Average operating margins in the segment across business cycles have been lower than agricultural equipment margins. In 2013, DE’s construction segment margin was 6.4%, 9.6% lower than its farm equipment margin.
Operations improved in the next two years, with the segment posting margins of 9.8% and 8.9%, respectively, in 2014 and 2015. Like its farm equipment, Deere markets its construction and forestry equipment through independent dealers spread across key regions.

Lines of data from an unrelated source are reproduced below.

Arginine and proline metabolism in Thermus thermophilus (strain HB27 / ATCC BAA-163 / DSM 7039)
Subsystem of Path2Models BMID000000140556, a genome-scale metabolic model of Thermus thermophilus (strain HB27 / ATCC BAA-163 / DSM 7039). It holds 47 reactions and 64 genes.
The model assigns no subsystems; reactions are grouped by the KEGG pathway of their KEGG reaction. Arrows are two-way because the pipeline did not curate directions.

1. 2-(Nomega-L-arginino)succinate arginine-lyase (fumarate-forming), EC 4.3.2.1
   L-argininium(1+) + fumarate(2-) <=> (N(omega)-L-arginino)succinate(1-)  (intracellular)
   Genes: TTC1702 or MetaCyc_GCAT_1735_MONOMER

2. L-Citrulline:L-aspartate ligase (AMP-forming), EC 6.3.4.5
   H(+) + diphosphate(3-) + AMP + (N(omega)-L-arginino)succinate(1-) <=> L-citrulline zwitterion + ATP + L-aspartate(1-)  (intracellular)
   Genes: TTC1701 or MetaCyc_GCAT_1734_MONOMER

3. Carbamoyl-phosphate:L-ornithine carbamoyltransferase, EC 2.1.3.3
   H(+) + L-citrulline zwitterion + phosphate <=> L-ornithinium(1+) + carbamoyl phosphate(2-)  (intracellular)
   Genes: TTC0838 or MetaCyc_GCAT_851_MONOMER

4. L-Arginine amidinohydrolase, EC 3.5.3.1
   H2O + L-argininium(1+) <=> L-ornithinium(1+) + urea  (intracellular)
   Genes: TTC1132 or MetaCyc_GCAT_1145_MONOMER

5. N2-Acetyl-L-ornithine:L-glutamate N-acetyltransferase, EC 2.3.1.35
   L-ornithinium(1+) + N-acetyl-L-glutamate(2-) <=> N(2)-acetyl-L-ornithine zwitterion + L-glutamate  (intracellular)
   Genes: TTC0835 or MetaCyc_GCAT_848_MONOMER

6. N2-Acetyl-L-ornithine:2-oxoglutarate aminotransferase, EC 2.6.1.11
   2-oxoglutarate + N(2)-acetyl-L-ornithine zwitterion <=> 2-acetamido-5-oxopentanoate + L-glutamate  (intracellular)
   Genes: TTC1393 or MetaCyc_GCAT_1411_MONOMER

7. N-acetyl-L-glutamate-5-semialdehyde:NADP+ 5-oxidoreductase (phosphrylating), EC 1.2.1.38
   H(+) + N-acetyl-L-gamma-glutamyl phosphate(3-) + NADPH <=> 2-acetamido-5-oxopentanoate + NADP(+) + phosphate  (intracellular)
   Genes: TTC0836 or TTC1542 or MetaCyc_GCAT_849_MONOMER or MetaCyc_GCAT_1564_MONOMER

8. L-Glutamate:NADP+ oxidoreductase (deaminating), EC 1.4.1.13, 1.4.1.2, 1.4.1.3, 1.4.1.4
   H2O + NADP(+) + L-glutamate <=> H(+) + NH4(+) + 2-oxoglutarate + NADPH  (intracellular)
   Genes: TTC1211 or TTC1212 or TTC1104 or TTC1960 or MetaCyc_GCAT_1226_MONOMER or MetaCyc_GCAT_1227_MONOMER or MetaCyc_GCAT_1117_MONOMER

9. L-glutamate:NAD+ oxidoreductase (deaminating), EC 1.4.1.2, 1.4.1.3, 1.4.1.4
   H2O + NAD(+) + L-glutamate <=> H(+) + NADH(2-) + NH4(+) + 2-oxoglutarate  (intracellular)
   Genes: TTC1211 or TTC1212 or TTC1104 or TTC1960

10. L-erythro-4-hydroxyglutamate:2-oxoglutarate aminotransferase, EC 2.6.1.1, 2.6.1.23
   2-oxoglutarate + 4-hydroxy-L-glutamate(1-) <=> L-glutamate + D-4-hydroxy-2-oxoglutarate  (intracellular)
   Genes: TTC1960

11. D-4-Hydroxy-2-oxoglutarate glyoxylate-lyase, EC 4.1.1.3, 4.1.2.14, 4.1.3.16
   pyruvate + glyoxylate <=> D-4-hydroxy-2-oxoglutarate  (intracellular)
   Genes: TT_P0030

12. D-Aspartate:2-oxoglutarate aminotransferase, EC 2.6.1.21
   4-hydroxy-L-glutamate(1-) + oxaloacetate <=> D-4-hydroxy-2-oxoglutarate + D-aspartate(1-)  (intracellular)
   Genes: TTC1960

13. L-Glutamate:ammonia ligase (ADP-forming), EC 6.3.1.2
   H(+) + L-glutamine zwitterion + ADP + phosphate <=> NH4(+) + ATP + L-glutamate  (intracellular)
   Genes: TTC0965 or MetaCyc_GCAT_975_MONOMER

14. (S)-1-pyrroline-5-carboxylate:NAD+ oxidoreductase, EC 1.5.1.-, 1.5.1.12
   2 H2O + (S)-1-pyrroline-5-carboxylate + NAD(+) <=> H(+) + NADH(2-) + L-glutamate  (intracellular)
   Genes: TTC1213

15. (S)-1-pyrroline-5-carboxylate:NADP+ oxidoreductase, EC 1.5.1.12
   2 H2O + (S)-1-pyrroline-5-carboxylate + NADP(+) <=> H(+) + NADPH + L-glutamate  (intracellular)
   Genes: TTC1213 or MetaCyc_GCAT_1228_MONOMER or MetaCyc_GCAT_1229_MONOMER

16. acetyl-CoA:L-glutamate N-acetyltransferase, EC 2.1.4.1, 2.3.1.1
   H(+) + CoA + N-acetyl-L-glutamate(2-) <=> acetyl-CoA(4-) + L-glutamate  (intracellular)
   Genes: TTC0835 or TTC1703 or MetaCyc_GCAT_848_MONOMER or MetaCyc_GCAT_1736_MONOMER

17. L-Glutamate 5-semialdehyde:NAD+ oxidoreductase, EC 1.5.1.12
   H2O + L-glutamic 5-semialdehyde zwitterion + NAD(+) <=> 2 H(+) + NADH(2-) + L-glutamate  (intracellular)
   Genes: TTC1213

18. ATP:L-glutamate 5-phosphotransferase, EC 2.7.2.11
   ATP + L-glutamate <=> L-gamma-glutamyl phosphate(2-) + ADP  (intracellular)
   Genes: TTC1563 or MetaCyc_GCAT_1589_MONOMER

19. L-glutamate-5-semialdehyde:NADP+ 5-oxidoreductase (phosphorylating), EC 1.2.1.41
   H(+) + L-gamma-glutamyl phosphate(2-) + NADPH <=> L-glutamic 5-semialdehyde zwitterion + NADP(+) + phosphate  (intracellular)
   Genes: TTC1564 or MetaCyc_GCAT_1590_MONOMER

20. R03314
   H(+) + H2O + (S)-1-pyrroline-5-carboxylate <=> L-glutamic 5-semialdehyde zwitterion  (intracellular)

21. L-Ornithine:2-oxo-acid aminotransferase, EC 2.6.1.13
   L-ornithinium(1+) + 2-oxoglutarate <=> L-glutamic 5-semialdehyde zwitterion + L-glutamate  (intracellular)

22. putrescine:2-oxoglutarate aminotransferase, EC 2.6.1.29, 2.6.1.82
   putrescine + 2-oxoglutarate <=> 4-ammoniobutanal + L-glutamate  (intracellular)
   Genes: TTC0553

23. 4-Aminobutyraldehyde:NAD+ oxidoreductase, EC 1.2.1.3
   H2O + 4-ammoniobutanal + NADP(+) <=> 2 H(+) + 4-aminobutanoate + NADPH  (intracellular)
   Genes: TTC0513

24. 4-aminobutanal:NAD+ 1-oxidoreductase, EC 1.2.1.-, 1.2.1.19, 1.2.1.3
   H2O + 4-ammoniobutanal + NAD(+) <=> 2 H(+) + NADH(2-) + 4-aminobutanoate  (intracellular)
   Genes: TTC0513

25. L-Proline:NAD+ 5-oxidoreductase, EC 1.5.1.2, 1.5.99.8
   H(+) + H(+) + NADH(2-) + (S)-1-pyrroline-5-carboxylate <=> L-proline + NAD(+)  (intracellular)
   Genes: TTC0500 or TTC1214

26. trans-4-Hydroxy-L-proline:NAD+ 5-oxidoreductase, EC 1.5.1.12, 1.5.1.2
   H(+) + H(+) + NADH(2-) + 1-pyrroline-3-hydroxy-5-carboxylate <=> NAD(+) + trans-4-hydroxy-L-proline zwitterion  (intracellular)
   Genes: TTC0500

27. trans-4-Hydroxy-L-proline:NADP+ 5-oxidoreductase, EC 1.5.1.12, 1.5.1.2
   H(+) + H(+) + NADPH + 1-pyrroline-3-hydroxy-5-carboxylate <=> NADP(+) + trans-4-hydroxy-L-proline zwitterion  (intracellular)
   Genes: TTC0500

28. trans-4-Hydroxy-L-proline:(acceptor) oxidoreductase, EC 1.5.-.-, 1.5.1.12, 1.5.99.8
   H(+) + FADH2 + 1-pyrroline-3-hydroxy-5-carboxylate <=> trans-4-hydroxy-L-proline zwitterion + FAD  (intracellular)
   Genes: TTC0500

29. L-Proline:NADP+ 5-oxidoreductase, EC 1.5.1.2
   2 H(+) + (S)-1-pyrroline-5-carboxylate + NADPH <=> L-proline + NADP(+)  (intracellular)
   Genes: TTC0500 or TTC1214 or MetaCyc_GCAT_511_MONOMER

30. L-1-Pyrroline-3-hydroxy-5-carboxylate:NADP+ oxidoreductase, EC 1.5.1.12
   2 H2O + NADP(+) + 1-pyrroline-3-hydroxy-5-carboxylate <=> H(+) + 4-hydroxy-L-glutamate(1-) + NADPH  (intracellular)
   Genes: TTC1213

31. L-1-Pyrroline-3-hydroxy-5-carboxylate:NAD+ oxidoreductase, EC 1.5.1.-, 1.5.1.12
   2 H2O + NAD(+) + 1-pyrroline-3-hydroxy-5-carboxylate <=> H(+) + NADH(2-) + 4-hydroxy-L-glutamate(1-)  (intracellular)
   Genes: TTC1213 or MetaCyc_GCAT_1228_MONOMER or MetaCyc_GCAT_1229_MONOMER

32. L-erythro-4-Hydroxyglutamate:NAD+ oxidoreductase, EC 1.5.1.12, 1.5.99.8
   H2O + L-4-hydroxyglutamate semialdehyde + NAD(+) <=> 2 H(+) + NADH(2-) + 4-hydroxy-L-glutamate(1-)  (intracellular)
   Genes: TTC1213 or TTC1214

33. N4-Acetylaminobutanal:NAD+ oxidoreductase, EC 1.2.1.3
   2 H(+) + NADH(2-) + 4-acetamidobutanoate <=> 4-acetamidobutanal + H2O + NAD(+)  (intracellular)
   Genes: TTC0513 or MetaCyc_GCAT_617_MONOMER or MetaCyc_GCAT_525_MONOMER

34. N-succinyl-L-glutamate 5-semialdehyde:NAD+ oxidoreductase, EC 1.2.1.71
   2 H(+) + NADH(2-) + N-(3-carboxylatopropanoyl)-L-glutamate(3-) <=> N-succinyl-L-glutamic 5-semialdehyde(2-) + H2O + NAD(+)  (intracellular)
   Genes: MetaCyc_GCAT_617_MONOMER

35. L-proline:(acceptor) oxidoreductase, EC 1.5.99.8
   H(+) + AH2 + (S)-1-pyrroline-5-carboxylate <=> L-proline + an oxidized electron acceptor  (intracellular)
   Genes: TTC1214 or TTC0500

36. R00135, EC 3.4.11.5
   H2O + a peptide <=> L-proline + a peptide  (intracellular)
   Genes: TTC1457

37. L-Glutamine amidohydrolase, EC 1.4.1.13, 1.4.7.1, 3.5.1.2, 3.5.1.38, 4.3.3.6, 6.3.5.4, 6.3.5.5
   H2O + L-glutamine zwitterion <=> NH4(+) + L-glutamate  (intracellular)
   Genes: TTC0965 or MetaCyc_GCAT_361_MONOMER or MetaCyc_GCAT_251_MONOMER or MetaCyc_GCAT_291_MONOMER or MetaCyc_GCAT_1117_MONOMER or MetaCyc_GCAT_1739_MONOMER

38. 4-Guanidinobutanamide amidohydrolase, EC 3.5.1.4
   H2O + 4-guanidiniumylbutanamide(1+) <=> 4-guanidinobutanoic acid zwitterion + NH4(+)  (intracellular)
   Genes: MetaCyc_GCAT_1466_MONOMER

39. urea-1-carboxylate amidohydrolase, EC 3.5.1.54
   3 H(+) + urea-1-carboxylate + H2O <=> 2 CO(2) + 2 NH4(+)  (intracellular)
   Genes: MetaCyc_GCAT_637_MONOMER

40. S-adenosyl-L-methionine carboxy-lyase [(5-deoxy-5-adenosyl)(3-aminopropyl)methylsulfonium-forming], EC 4.1.1.50
   H(+) + S-adenosyl-L-methionine <=> CO(2) + S-adenosylmethioninaminium  (intracellular)
   Genes: TTC0473 or TTC1093 or MetaCyc_GCAT_483_MONOMER or MetaCyc_GCAT_1105_MONOMER

41. S-adenosylmethioninamine:putrescine 3-aminopropyltransferase, EC 2.5.1.16
   H(+) + spermidine(3+) + 5'-S-methyl-5'-thioadenosine <=> putrescine + S-adenosylmethioninaminium  (intracellular)
   Genes: TTC0472 or MetaCyc_GCAT_482_MONOMER

42. S-adenosylmethioninamine:spermidine 3-aminopropyltransferase, EC 2.5.1.16, 2.5.1.22
   H(+) + 5'-S-methyl-5'-thioadenosine + spermine(4+) <=> spermidine(3+) + S-adenosylmethioninaminium  (intracellular)
   Genes: TTC0472 or MetaCyc_GCAT_482_MONOMER

43. Agmatine amidinohydrolase, EC 3.5.3.11
   H2O + agmatinium(2+) <=> urea + putrescine  (intracellular)
   Genes: TTC0764 or MetaCyc_GCAT_776_MONOMER

44. L-arginine carboxy-lyase (agmatine-forming), EC 4.1.1.19
   H(+) + L-argininium(1+) <=> CO(2) + agmatinium(2+)  (intracellular)
   Genes: TTC1277 or MetaCyc_GCAT_1292_MONOMER

45. ATP:carbamate phosphotransferase, EC 2.7.2.2
   2 H(+) + carbamoyl phosphate(2-) + ADP <=> CO(2) + NH4(+) + ATP  (intracellular)

46. N2-Acetyl-L-ornithine amidohydrolase, EC 3.5.1.14, 3.5.1.16
   H2O + N(2)-acetyl-L-ornithine zwitterion <=> L-ornithinium(1+) + acetate  (intracellular)
   Genes: TTC0835 or MetaCyc_GCAT_1481_MONOMER

47. ATP:N-acetyl-L-glutamate 5-phosphotransferase, EC 2.7.2.8
   ATP + N-acetyl-L-glutamate(2-) <=> N-acetyl-L-gamma-glutamyl phosphate(3-) + ADP  (intracellular)
   Genes: TTC1541 or TTC1586 or MetaCyc_GCAT_1563_MONOMER or MetaCyc_GCAT_1612_MONOMER

Genes: TTC1701, MetaCyc_GCAT_1734_MONOMER, TTC1702, MetaCyc_GCAT_1735_MONOMER, TTC1211, TTC1212, TTC1104, TTC1960, MetaCyc_GCAT_1226_MONOMER, MetaCyc_GCAT_1227_MONOMER, MetaCyc_GCAT_1117_MONOMER, TTC0965, MetaCyc_GCAT_975_MONOMER, TTC1213, MetaCyc_GCAT_1228_MONOMER, MetaCyc_GCAT_1229_MONOMER, TTC0472, MetaCyc_GCAT_482_MONOMER, TTC0473, TTC1093, MetaCyc_GCAT_483_MONOMER, MetaCyc_GCAT_1105_MONOMER, TTC0838, MetaCyc_GCAT_851_MONOMER, TTC1132, MetaCyc_GCAT_1145_MONOMER, TTC0835, TTC1703, MetaCyc_GCAT_848_MONOMER, MetaCyc_GCAT_1736_MONOMER, TTC1541, TTC1586, MetaCyc_GCAT_1563_MONOMER, MetaCyc_GCAT_1612_MONOMER, TTC0836, TTC1542, MetaCyc_GCAT_849_MONOMER, MetaCyc_GCAT_1564_MONOMER, TTC1393, MetaCyc_GCAT_1411_MONOMER, TTC0500, TTC1214, MetaCyc_GCAT_511_MONOMER, TTC1457, TT_P0030, TTC1277, MetaCyc_GCAT_1292_MONOMER, TTC0764, MetaCyc_GCAT_776_MONOMER, TTC1563, MetaCyc_GCAT_1589_MONOMER, TTC1564, MetaCyc_GCAT_1590_MONOMER, TTC0553, TTC0513, MetaCyc_GCAT_617_MONOMER, MetaCyc_GCAT_525_MONOMER, MetaCyc_GCAT_361_MONOMER, MetaCyc_GCAT_251_MONOMER, MetaCyc_GCAT_291_MONOMER, MetaCyc_GCAT_1739_MONOMER, MetaCyc_GCAT_1481_MONOMER, MetaCyc_GCAT_1466_MONOMER, MetaCyc_GCAT_637_MONOMER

Competitor margin analysis: Caterpillar
Deere’s dominant competitor in the construction (ITB) equipment industry is Caterpillar (CAT). CAT is the world’s largest heavy equipment maker. With $17.8 billion in annual revenue in 2015, CAT made around three times Deere’s revenue in the construction segment.
In line with the economies of scale that come with its size, CAT’s segment margin of 10.4% in 2015 was 150 basis points higher compared than Deere’s. CAT’s margins in 2013 and 2014 were 7.4% and 11.4%, respectively.
Competitor margin analysis: Volvo
Some of Deere’s other competitors in the industry include Japan-based Komatsu and Sweden-based Volvo (VOLVY). With $6 billion in construction equipment revenue, Volvo had a construction segment operating margin of 4% in 2015.
Volvo’s operating margins have been highly volatile, ranging between 1.8% and 10.8% in the five-year period between 2011 and 2015. Although Volvo is a major European player, the company’s tilt toward the North American region has increased in the last five years. Volvo derived 23.3% of its construction equipment revenue from North America in 2015 compared to 12.7% in 2011.